To support the primitive bona fides of his new images, he recruited both the rustic icons of Millet and the “innocent and gentle beings” of Zola. Following Geffroy’s nativist injunctions, he compared his simple images not to Japanese prints, but to the “naïve pictures out of old farmers’ almanacs where hail, snow, rain or fine weather are depicted in a wholly primitive manner.” He cited as direct inspiration a harvest painting that he had seen in Paris by the newly elevated Anquetin. He claimed a newfound kinship with Paul Cézanne, admired by both Gauguin and Bernard and artistic godfather to the Cloisonnist imagery that now united all three men. Just as Cézanne had become “absolutely part of the countryside” that he painted so often around Aix, only fifty miles away, Vincent claimed an ineffable connection to the Crau. “Coming home with my canvas, I say to myself, ‘Look! I’ve got the very tones of old Cézanne!’ ” he wrote. “I work even in the middle of the day, in the full sunshine, without any shadow at all, in the wheat fields, and I enjoy it like a cicada.”

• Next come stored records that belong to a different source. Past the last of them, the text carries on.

# G1 to G0 transition involved in cell differentiation

Organism: Rattus norvegicus
Source: Gene Ontology annotations
Aspect: biological process
Evidence codes: IEA electronic annotation; ISO sequence orthology

A cell cycle arrest process that results in arrest during G1 phase, whereupon the cell enters G0 phase, in the context of cell differentiation.

Genes annotated directly (5):
- Capn3 (calpain 3): involved in, ISO
- Cdk5r1 (cyclin-dependent kinase 5 regulatory subunit 1): acts upstream of or within, ISO
- Rnf112 (ring finger protein 112): acts upstream of or within, ISO
- Gata6 (GATA binding protein 6): acts upstream of or within negative effect, ISO
- Zfp503 (zinc finger protein 503): involved in, IEA; ISO

Identifier: GO:0070315
Synonyms: G1/G0 transition involved in cell differentiation
Parent terms: is a G1 to G0 transition; part of cell differentiation
Organism: Homo sapiens
Source: Enrichr library Rare Diseases GeneRIF Gene Lists
Set type: genes associated with a disease
Resource: https://www.ncbi.nlm.nih.gov/gene/about-generif

Genes (17):
ARIH2, BCL2, DNAJA1, EEF1A1, HNRNPA1, HNRNPA2B1, MLF1, NRL, OPTN, PABPC1P2, PABPN1, PAPOLA, PCOLCE, PRMT1, PRMT3, SYNM, TARDBP

Set: Oculopharyngeal muscular dystrophy
Organism: Homo sapiens
Source: Gene Ontology annotations
Aspect: biological process
Evidence codes: IEA electronic annotation; IMP mutant phenotype; ISS sequence or structural similarity; TAS traceable author statement

Genes annotated directly (4):
- GPAM (glycerol-3-phosphate acyltransferase, mitochondrial): involved in, IMP PMID:19075029
- CDS2 (CDP-diacylglycerol synthase 2): involved in, TAS
- PTPMT1 (protein tyrosine phosphatase mitochondrial 1): involved in, IEA
- PGS1 (phosphatidylglycerophosphate synthase 1): involved in, ISS; IEA

Further genes annotated to more specific terms (2):
CRLS1, TAMM41

GO term: phosphatidylglycerol biosynthetic process
The chemical reactions and pathways resulting in the formation of phosphatidylglycerols, any of a class of phospholipids in which the phosphatidyl group is esterified to the hydroxyl group of glycerol.
Identifier: GO:0006655
Synonyms: phosphatidylglycerol anabolism; phosphatidylglycerol biosynthesis; phosphatidylglycerol formation; phosphatidylglycerol synthesis
Parent terms: is a phosphatidylglycerol metabolic process; is a glycerophospholipid biosynthetic process
Child terms with annotated genes: cardiolipin biosynthetic process (4)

To Theo, Vincent invoked a pantheon of shared favorites and Goupil bestsellers: from the skyscapes of Philips Koninck and Georges Michel to the Barbizon pastorals of Millet and Dupré to the landscapes of Monticelli. But mostly he invoked the current
entresol
star. A sunset over the Crau had “just the effect of that Claude Monet,” he attested; “it was superb.” Where Monet had the Mediterranean at Antibes, Vincent had the Crau—“stretching away toward the horizon” as “beautiful and infinite as the sea.” Just as Geffroy had claimed for Monet’s coastal vistas the power to lull the senses into a dreamlike state, Vincent claimed for his Elysian panorama the power to soothe the weary soul with contemplation of the infinite. “[In] that flat landscape,” he wrote, “there [is]
nothing
but eternity.”

To underscore that point, he returned in July to the heights of Montmajour and drew his beloved valley from an even loftier perspective. Had the walk from town not been so long or had the wind not blown so hard across the rocky hilltop, he probably would have painted the dizzying view from the abbey ruins. But even with just pen and paper, Vincent could summon up a vision of paradise. On two large sheets (19 by 24 inches), he drew a bird’s-eye view of the entire valley. “At first sight it is like a map,” he said.

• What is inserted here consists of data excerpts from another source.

primary ciliary dyskinesia 23
Danio rerio, Alliance of Genome Resources disease annotations

A primary ciliary dyskinesia that is characterized by autosomal recessive inheritance with outer dynein arm defect, respiratory distress and recurrent upper and lower airway infections, and variable occurence of situs inversus and has material basis in homozygous or compound heterozygous mutation in the ARMC4 gene on chromosome 10p.

Identifier: DOID:0110609
Synonyms: CILD23; CILIARY DYSKINESIA, PRIMARY, 23, WITH OR WITHOUT SITUS INVERSUS
Parent terms: is a primary ciliary dyskinesia
Evidence codes: IEA electronic annotation

Associated genes (1):
- odad2 (outer dynein arm docking complex subunit 2): implicated via orthology, IEA based on ODAD2 (Hsa), Odad2 (Mmu)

From the limestone outcropping of the Mont de Cordes in the east to the banks of the Rhône in the west, spotted with villages, barns, and farmhouses and crisscrossed with fences, roads, and even a train track, he documented the view at his feet. Then, with an intensity and inventiveness astonishing even by
Vincent’s standards, he filled the outline with an ecstasy of tiny pen strokes. No furrow, no fence picket, no stubble of wheat, no plug of grass, no change in texture, no matter how far away, went unrecorded by his obsessive quill. With endless dots and dashes, hash marks and hatchings, strokes and squiggles—each one an argument for the splendor and sublimity of the Crau—he transformed the maplike vista into a magical place. As soon as he finished, he mailed the two drawings to Theo as report, invitation, and plea. “Refresh your eyes with the wide-open spaces of the Crau,” he enjoined his brother. “I so much want to give you
a true idea
of the simplicity of nature here.”

Landscape Near Montmajour with Train
, J
ULY
1888,
INK AND CHALK ON PAPER, 19⅜ × 24 IN.
(
Illustration credit 31.4
)

BUT ONE THING
was still missing both from Vincent’s art and from his brief for the Midi. He had come to the country, as he always did, looking for models. Stymied for two years in Paris by the expense and the lack of a private studio, he arrived in Arles with his eye alert to the potential for figure painting and portraits in a region well known for its attractive natives. “People are often good-looking here,” he confirmed to his sister Wil. On every walk in the streets, he said, he saw “women like a Fragonard or a Renoir,” “girls who reminded one of Cimabue and Giotto,” or “figures quite as beautiful as those of Goya or Velasquez.” But except
for one old Arlesian woman that he painted soon after arriving, his luck had hardly improved from Paris.